Qualcomm Snapdragon X (Nuvia/Oryon architecture)

Yeah, yes. :joy: Tim Cook did not shepherd. He just had some dumb luck. M1 was the natural extension of the non-defunct A x chips, which are themselves an extension of the A series, which really took off when Jim Keller made his mark at Apple. It was Keller’s brainchild, not Cook’s creation—full stop. The Apple CPU microarchitecture is one-to-one with its smartphone counterparts. The only distinguishing factors are scaling up in core counts and GPU core counts and additional I/O for laptop and notebook use. Who else is doing that?

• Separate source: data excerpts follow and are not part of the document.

Benzetimide
Homo sapiens, DSigDB

Evidence: Therapeutic Target Database

Inhibitor (5):
- CHRM5 (cholinergic receptor muscarinic 5)
- CHRM3 (cholinergic receptor muscarinic 3)
- CHRM4 (cholinergic receptor muscarinic 4)
- CHRM1 (cholinergic receptor muscarinic 1)
- CHRM2 (cholinergic receptor muscarinic 2)
PMC5864870 F1
Homo sapiens, Enrichr library PFOCR Pathways 2023

Study: PMC5864870
Set type: genes read from a pathway figure of a published paper
Resource: https://pfocr.wikipathways.org/

Genes (9):
SV2A, MGMT, PIK3CD, BCL2, JUN, MTOR, PLK1, EGFR, CLIC1
RBMXL1, SCARNA6, SEM1P1, CIMIP6, MEIG1, HOXC4, BPESC1, IRF5P1, ABITRAMP1, CGB1, MS4A12, ODAD2, RPL7AP71, OR5M3, NPM1P14, ZXDB, RSPH1, DENND2A, DHX9P1, ADGRG2, DENND2B, HAS1, DRC10, RPS20P21, CTPS1,
DSPP, TSC22D2, OR5M7P, CCDC157, MSLN, RAP2C, POMGNT2, OR7E29P, SPAG6, EIF4A3, MIR3178, CNOT7P1, SIAH3, DDX10, LINC02113, SNAPC2, SPEF1, IGHV3OR16-6, RNA5SP502, MMP19, CDKN1A, SERPINI2, RNU5F-1, OR8K5, CLEC11A,
OR2B8, RAC1P5, ERH, CDC42EP4, RPL39P36, PCDHB1, TXNDC8, CCNL1, MIR1302-8, PARP4P1, SERTM1, RPL24P8, OR4K2, AGTR2, WDR93, MIR181D, TSHR, UBXN10, RPL35AP4, ATP5F1BP1, RPS7P12, GPR156, PTTG3P, KRTAP15-1, MSLNL,
OR13C8, NXF2, SINHCAFP2, TGIF2P1, TFDP3, SMC5-DT, DNM1P50, ALPG, FAM138C, TDRD12, TPI1P3, MYCBPAP, RPSAP2, KIAA1210, SPMIP9, AK8, CRISPLD2, ODAD3, MT1JP, OR7A10, MAK, RABL2B, SLC25A25, TMEM185B, SYS1-DBNDD2,
GPR161, RNA5SP289, EPPIN, ALOX15P2, SPAG17, MAGEA7P, PIGFP2, OR4F15, OR4N2, CFAP90, OR11G2, EIF3FP1, HSPD1P21, HOXB4, FANK1, CDON, OR52L2P, ZNF48, ALPP, RPL30P11, TOGARAM2, CFAP95, NR4A3, TET1P1, C2orf81,
MIR597, GMCL2, PRAMEF12, MIR320C1, HOXA5, TSNAXIP1, ACTRT3, ANKRD66, LOC100419842, FAM220CP, MROH9, NPM1P8, RSU1P2, ANKRD45, DYNC2I1, OR51I1, GFPT2, CGREF1, MIR503HG, CYCSP25, FAT1P1, ZNF90P2, TAF1L, SUPT20HL1, OR7E36P,
OR1M1, CNOT7P2, WFDC6, TSGA10, PAX2, DRC11L, TRIM53AP, OR9A1P, OR4F17, IFT54, PIH1D2, OR5D13, HLA-N, NGF, IFNA7, RPL30P7, OR2B11, OR6C2, MIR573, MIR4712, BCAN, H2BW2, C7, KCNG1, OR7E46P,
RPS4XP18, HOXA4, NPIPA7, CHAMP1, GPR32P1, ADCYAP1R1, GAS1, GATA2, HPYR1, MOCS1P1, NXPE3, SPACA9, ADAMTS1, CCL7, MEIS1-AS3, TOMM5, PBX1, GFRA1, COPS5P1, GVQW1, KRTAP10-13P, MAN1A2, OR5T2, HHATL-AS1, H2BP6,
BNC2, GUCY1A2, MAMDC2, RPS15AP25, AKAP17BP, IGFBP5, IFNW1, RPE65, OR7A17, C1orf54, SLC7A8, SSBP4, GSTA3, LINC00681, ANKRD63, AXIN2, KRTAP22-1, OR4E2, RRAGA, ANKRD30BP3, NEK10, CLYBL-AS1, OR14J1, OR51F1, DCAF12L2,
KIF24, RBBP6, FGF14-IT1, MARCHF10, WNT8A, MTFMT, CEP43, LRRC2-AS1, CATIP, H2AB3, VN1R12P, MIR3183, HMGB1P45, OR12D3, EFHC2, RPL5P12, H3C1, MIR1287, KLK3, RN7SKP5, SHANK1, PPP2R2DP1, GOT1L1, KRT8P43, CIMAP1C,
KLF10, SSTR4, ZNF716, HOXA6, SCO2, OR5K1, AGBL5-AS1, PRAMEF22, SLIT2-IT1, EFHC1, TSPEAR-AS2, TYW2, RPEP3, FOXD4L6, CFAP70, ANKUB1, KRT8P24, RSU1P1, CYCSP39, RPA2P3, TUBB8P9, CC2D2A, LDLRAD4, OR4K5, SERPINF1,
PAGE4, CES4A, DNAI7, TRAF5, SEMA5A-AS1, PTGIS, MICAL3, LRRIQ1, SNORA71C, LINC00852, CSPP1, DNAI3, ZBED3-AS1, MINDY4B, ING1, PRSS37, ZNF639, HNRNPA1P74, GOLGA6B, C3, NPM1P42, HMGN4, CZIB, HNRNPA1P46, RNF139,
PDE1C, CETN2, LINC02603, SF3A3, RNF133, CARM1LP, RIPOR3, BTG4, MS4A6E, IL3, CCNA1, SLC37A3, OR5T3, KRT8P7, ANKRD26P4, KCNK15, HNRNPA0, SUB1P1, DBIP1, RPS3AP43, MED15P5, FKBP6, UTF1, OOSP2, RHOB,
SLC9B1P2, CFAP251, TBR1, ATP2B4, MIR3657, CIMIP4, SNORD72, DCAF12L1, CC2D2B, OR1D4, SPATA31B1P, LINC00904, WDR86-AS1, OBP2A, LDHAP7, MIR4697, PCF11, RNU6-45P, DNAJB1P1, TTC21A, OR5F2P, MIR186, OR10AG1, ALG1L2, CDRT4,
GPC6-AS1, MAMDC2-AS1, NPM1P51, ZFX-AS1, LONRF2P2, RNA5SP490, CAPS2, EFCAB12, CYCSP52, PLTP, RPL4P2, IL17RD, FMC1, MPZL1, XXYLT1-AS1, DLGAP1-AS4, AK7, RNA5SP450, FAM110D, B3GLCT, SOX18, WRAP53, HOXA-AS2, OR2T12, GP5,
TMLHE-AS1, CCDC162P, LGMNP1, MAP3K8, TRIOBP, CEBPD, RGS9, RNU5D-1, LINC00314, HOXA-AS3, ALX1, FAM106A, LAP3P1, MIR1255A, RFXAP, TRBV5-3, KLHL11, DORIP1, GAPDHP37, LRCOL1, GRXCR1, HMGB1P44, PRAMEF4, VN1R4, OR6V1,
HMGB1P16, RFX3, TRBV5-7, AMD1P2, OR8B8, RPIAP1, PPRC1, DRC9, TSPEAR-AS1, ATP5MC1P3, TAS1R2, GPC5-AS1, RIIAD1, RXFP2, MFGE8, GJA10, RSPO3, HOXA2, ECEL1P2, GM2AP2, MTND2P16, SLFNL1, FAM181A-AS1, USP1, RAB11FIP2,
TRIM34, OSR2, ZDHHC11, SNORD96A, OR4A4P, ADPRS, SSR3, ANKDD1B, IFNWP15, RNU6-9, HNRNPA1P23, CH25H, DNM1P34, HYDIN, ATP6V0C, HMGN2P31, CACNG6, RAX2, MAPK6P4, MIR1302-5, SUN5, RNA5SP512, SLC25A5P7, HNRNPDP1, IGF2,
OR8H1, OR9A3P, MORN3, OR4D2, MIR181B1, WT1, RNU6-8, ANKRD30BL, MAK16, BMP1, NBPF17P, BBOF1, LINC00473, PTPN20CP, IL20, CTNNBL1, FTLP12, SRF, EIF3LP2, SPTY2D1, ZFPM2, OR11H13P, USP12-AS1, MESTP3, PABIR3,
ATP5MFP3, FAM86HP, OR4F14P, MORN1, TMEM248, SEC14L1P1, KIAA0753, MIR5001, SMC1A, MUC16, EXOSC3P1, C2orf66, LRRC63, OR9K2, NAP1L4P3, ZFP92, WDR82P1, NR2C1, CLNS1AP1, PTGFRN, ANKRD18CP, MIR2117, TSEN15, AGO2, GMFBP1,
E2F6, IQUB, LUZP4P1, HNRNPU, PPIAP20, ATP6V1G1P6, SUMO1P2, VN1R67P, VHLL, NPM1P31, SNORD14B, LINC00560, SETP2, MTND2P5, IGHV7-34-1, LINC00388, DSCR4, MEIS1, BTAF1, FBXO47, ACSBG2, PRR9, TRPC6P1, ZFX, OR51T1,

Hint: Oyron, also created by the top Apple chip engineers at Nuvia who had worked with Keller, in Snapdragon X and Snapdragon 8 Gen 4.

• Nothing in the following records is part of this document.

# Restrictive Cardiomyopathy

Organism: Homo sapiens
Source: Enrichr library GeDiPNet 2023
Set type: genes associated with a disease
Resource: http://gedipnet.bicnirrh.res.in/

Genes (20):
- TNNI3 (troponin I3, cardiac type)
- KIF20A (kinesin family member 20A)
- JAG1 (jagged canonical Notch ligand 1)
- ENPP1 (ectonucleotide pyrophosphatase/phosphodiesterase 1)
- XYLT2 (xylosyltransferase 2)
- TNNT2 (troponin T2, cardiac type)
- MYPN (myopalladin)
- MYL3 (myosin light chain 3)
- XYLT1 (xylosyltransferase 1)
- SPTA1 (spectrin alpha, erythrocytic 1)
- MYH7 (myosin heavy chain 7)
- SLC4A1 (solute carrier family 4 member 1 (Diego blood group))
- PIGT (phosphatidylinositol glycan anchor biosynthesis class T)
- TMEM87B (transmembrane protein 87B)
- FLNC (filamin C)
- PDGFRA (platelet derived growth factor receptor alpha)
- ANK1 (ankyrin 1)
- SPTB (spectrin beta, erythrocytic)
- EPB42 (erythrocyte membrane protein band 4.2)
- ABCC6 (ATP binding cassette subfamily C member 6)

The ol’ “Hifihedgehog hates Apple, Intel, etc. and loves AMD, Qualcomm” hit piece of ad hominem drivel. The truth be told, I used to love Intel back in the Core 2 days and owned Intel systems. I used to make fun of AMD FX and Bulldozer in tech circles all the time. The FX-8350 Black Edition was a dumpster fire. It had less than Intel Atom single-core performance and its only redeeming quality was that it was a 200W+ space heater. Qualcomm wasn’t exactly a favorite of mine either, and when I tried a Galaxy S4 because of a carrier deal, I absolutely hated it. You can check my comment history for the receipts. It was when I learned of Nuvia and Oyron several years ago, much as I did of Zen and Ryzen, from industry moles, that I was hyped for Snapdragon future microarchitecture. Note future. I couldn’t care a flipping flip flop about Qualcomm’s current stuff. Battery life is great, but the performance isn’t there yet.

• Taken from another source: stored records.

# PMC5678157-41598 2017 15347 MOESM4 ESM.xls-hiPSCs Vs HFF up-Unnamed 0

Organism: Homo sapiens
Source: Enrichr library Rummagene signatures
Set type: gene sets mined from supplementary tables of open-access papers
Resource: https://rummagene.com/

Labelled up (76):
ALG6 ATP5ME ATP5MF ATP5MG ATP5MGL ATP5PD ATP6V0A2 BSG CANX COX15 COX4I1 COX5A COXFA4 CYC1 DAD1 DDOST DOLPP1 FAU GALNT17 GALNT2 GALNT7 GGCX HSPA9 HSPD1 MAN2A1
MDH2 MGAT1 MLEC MTX1 NDUFA11 NDUFA9 NDUFB10 NDUFB6 NDUFC2 NDUFC2-KCTD14 NOP56 PIGK PIGS PIGT PIGU RPL13 RPL15 RPL18A RPL19 RPL27A RPL4 RPN1 RPN2 RPS19 RPS20
RPS26 RPS26P11 SDHC SEC11A SEC61G SLC16A1 SLC25A13 SLC25A4 SLC25A5 SPCS1 SPCS3 SSR1 SSR3 STT3A TIMM50 TOMM22 TOMM40 TOMM7 TOMM70 UGGT1 UQCRC2 UQCRFS1 UQCRFS1P1 UQCRQ VDAC1
VDAC2

Study: PMC5678157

That’s not possible when Apple’s current IPC improvement last year was 1%, or within the margin of error. That’s the easiest bar in the world to clear when your competitor is at a virtual standstill. I guess you forgot about this post from several months ago. Apple lost their key chip engineers with the formation of Nuvia, and it really shows. You can’t argue with the math below that shows Apple’s chip performance now comes almost exclusively from the manufacturing process or die shrinks that enable higher clock speeds and virtually nothing else. If that doesn’t scream Intel Skylake 2.0, I don’t know what does. Performance leadership is always relative and a fast-moving target, and if you don’t push yourself hard, you’re going to fall behind no matter how strong your leadership was, and that’s Cook’s Apple.

Jobs hand-picked Cook for financials because he was the master of supply chain management, which is the game of all games of incrementalism where such bean counting mental patterns are well-suited. Cook, however, is a poor fit for the CEO’s chair because he lacks the passion and drive of a “mind going a million miles a minute” tech innovator. Technology bets–or lack thereof–take 5-10 years to see the gains and losses, so you need someone whose brain is diving into the details of all the possible technologies. Because Cook lacks the brains to know where to place the bets as Jobs would and is low energy as far as tech CEOs are concerned, we are now seeing the aftereffects of his lack of forethought with their processor’s IPC improvement literally coming to a standstill.

It means there is no improvement in the logical efficiency of their transistor design. It is almost purely clock speed from die shrinks, which is laughable for the world’s top valued company. The Apple hubris is going to be one huge fail in the next year when their performance leadership that Keller handed to them will have flipped and will be anything but.

I am on the fence about it. On the one hand, it is certainly far and away better than the Meta Quest 3, which is blurry and unrefined. On the other hand, it is still a VR headset that is further locked down by the Apple walled garden, has a distinct lack of applications and games, and a price that is a no-go for all but Mr. Pennybags. The excitement that I was seeing a month ago for Vision Pro has all but evaporated and has been replaced by reports of widespread returns due to the “new toy syndrome” wearing off. The Vision Pro’s biggest issue is that the hardware gets in the way of the outside world. Maybe in another 3 to 5 years, the designs will be significantly smaller and less Borg assimilation-like, so it is truly augmentative to feeling connected to the real world? Even Apple’s own marketing material shows Vision Pro owners as outsiders with the majority of people they interact with not having a Vision Pro. They have yet to make it feel so right and so natural like the iPhone did. My current position is, not now, but hopefully they make it make perfect sense in a pick-up-and-go way for everyday life.